As greenhouse gas concentrations rise steadily owing to human activities, putting accurate bounds on future climate change is an urgent research problem. Quantifying the likely impacts of climate change remains a challenge, however, largely due to uncertainties in climate model projections.
Climate model projections are the basis for the policy decisions that are needed to minimise the economic and societal impacts of climate change. As such, accurate climate change projections are of tremendous global and national economic significance: the value of reducing uncertainties in climate projections has recently been estimated at trillions of dollars if accomplished in the next decade. Climate models are continually subject to improvement and extension to include more process-level detail, but we are at a strategic juncture promising a step change with respect to modelling of cloud effects on climate sensitivity.
The large uncertainty range in climate sensitivity means we cannot accurately estimate the maximum carbon dioxide (CO2) concentrations which would be allowable to achieve the Paris Agreement ambitions. Current estimates for the 2°C target range from 470 to 600 parts per million. Narrowing the uncertainty range for climate sensitivity is therefore directly relevant to policymaking on emissions pathways. Conversely, there is great uncertainty in the climate change projected for any given future trajectory of concentrations, for example, a range for likely global warming of 2.6°C to 4.8°C during the 21st century under the RCP8.5 scenario.
Uncertainties at the regional scale are even larger with, for example, ambiguity over even the sign of average precipitation change in key vulnerable regions. Global projections result from the combined effects of regional feedbacks, many of which involve interactions between clouds, surface processes, radiation and the large-scale dynamics. Therefore it is not currently possible to estimate the severity of the impacts (such as economic, ecological and societal) or to make definite plans for resilience and adaptation.
The ‘likely’ range for equilibrium climate sensitivity (the global-mean temperature increase in response to a doubling of CO2 concentration since the pre-industrial period) is 1.5°C to 4.5°C (Intergovernmental Panel on Climate Change report, 2014). This broad uncertainty range has not narrowed over several decades, despite substantial investment in observation systems and model development, but the consequences and societal impacts of climate change are very different between the high and low extremes of this range. The climate sensitivity value also defines the prospects for achievability of the United Nations Framework Convention on Climate Change Paris Agreement to keep global temperature rise to well below 2°C above pre-industrial levels, and to aim to limit the increase to 1.5°C. Since Earth has already warmed by 1°C since pre-industrial times, urgent action is required to determine whether this policy goal can be met.
The way in which clouds respond to warming (the cloud feedback) is the dominant source of uncertainty in climate sensitivity estimates. Among the set of models used for climate projections, clouds are projected to change in different ways, resulting in very different amplification or damping of warming regionally and globally. Reduction of this uncertainty will require a better understanding of the key processes of change and a substantial improvement in the way they are represented in climate models.

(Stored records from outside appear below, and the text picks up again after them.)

## Phosphatidylcholine (PC) biosynthesis, PE => PC (module M00091, complete in this genome)
1) Phosphatidylethanolamine => Phosphatidyl-N-methylethanolamine. S-Adenosyl-L-methionine + Phosphatidylethanolamine <=> S-Adenosyl-L-homocysteine + Phosphatidyl-N-methylethanolamine (R02056, EC 2.1.1.17). Catalysed by phosphatidylethanolamine/phosphatidyl-N-methylethanolamine N-methyltransferase: PEMT (138261277).
2) Phosphatidyl-N-methylethanolamine => Phosphatidyl-N-dimethylethanolamine. S-Adenosyl-L-methionine + Phosphatidyl-N-methylethanolamine <=> S-Adenosyl-L-homocysteine + Phosphatidyl-N-dimethylethanolamine (R03424, EC 2.1.1.71). Catalysed by phosphatidylethanolamine/phosphatidyl-N-methylethanolamine N-methyltransferase: PEMT.
3) Phosphatidyl-N-dimethylethanolamine => Phosphatidylcholine. S-Adenosyl-L-methionine + Phosphatidyl-N-dimethylethanolamine <=> S-Adenosyl-L-homocysteine + Phosphatidylcholine (R01320, EC 2.1.1.71). Catalysed by phosphatidylethanolamine/phosphatidyl-N-methylethanolamine N-methyltransferase: PEMT.

## Phosphatidylethanolamine (PE) biosynthesis, ethanolamine => PE (module M00092, partly present)
1) Ethanolamine => Ethanolamine phosphate. ATP + Ethanolamine <=> ADP + Ethanolamine phosphate (R01468, EC 2.7.1.82). Catalysed by ethanolamine kinase: ETNK1 (138287767), ETNK2 (138299851); choline/ethanolamine kinase: CHKA, CHKB.
2) Ethanolamine phosphate => CDP-ethanolamine. Reaction R02038. No gene of this genome is placed on this step.
3) CDP-ethanolamine => Phosphatidylethanolamine. CDP-ethanolamine + 1,2-Diacyl-sn-glycerol <=> CMP + Phosphatidylethanolamine (R02057, EC 2.7.8.1). Catalysed by ethanolaminephosphotransferase: 138276821, SELENOI (138295403); choline/ethanolamine phosphotransferase: CEPT1.

## Phosphatidylethanolamine (PE) biosynthesis, PA => PS => PE (module M00093, partly present)
1) Phosphatidate => CDP-diacylglycerol. CTP + Phosphatidate <=> Diphosphate + CDP-diacylglycerol (R01799, EC 2.7.7.41). Catalysed by phosphatidate cytidylyltransferase: CDS2 (138265957), CDS1 (138296823).
2) CDP-diacylglycerol => Phosphatidylserine. Reaction R01800. No gene of this genome is placed on this step.
3) Phosphatidylserine => Phosphatidylethanolamine. Phosphatidylserine <=> Phosphatidylethanolamine + CO2 (R02055, EC 4.1.1.65). Catalysed by phosphatidylserine decarboxylase: PISD (138266362), 138304398.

Our understanding of cloud feedbacks has advanced substantially in recent years, so a clear research path can now be defined. Previously the translation of limited knowledge into climate sensitivity estimates was very slow. In particular, we now know from modelling and satellite data analysis that specific cloud types (or regimes) are critical to cloud feedbacks, and qualitatively how the important cloud types respond. We know that quantifying cloud feedbacks requires an understanding and parameterization of processes at scales even smaller than the few kilometres that will be achieved by climate models over the next few decades, so a dedicated effort to bridge these scales is needed.
Through exploiting our current knowledge of cloud physics, together with a targeted programme of new observations, we can now tackle the more challenging problem of how clouds change over decadal timescales.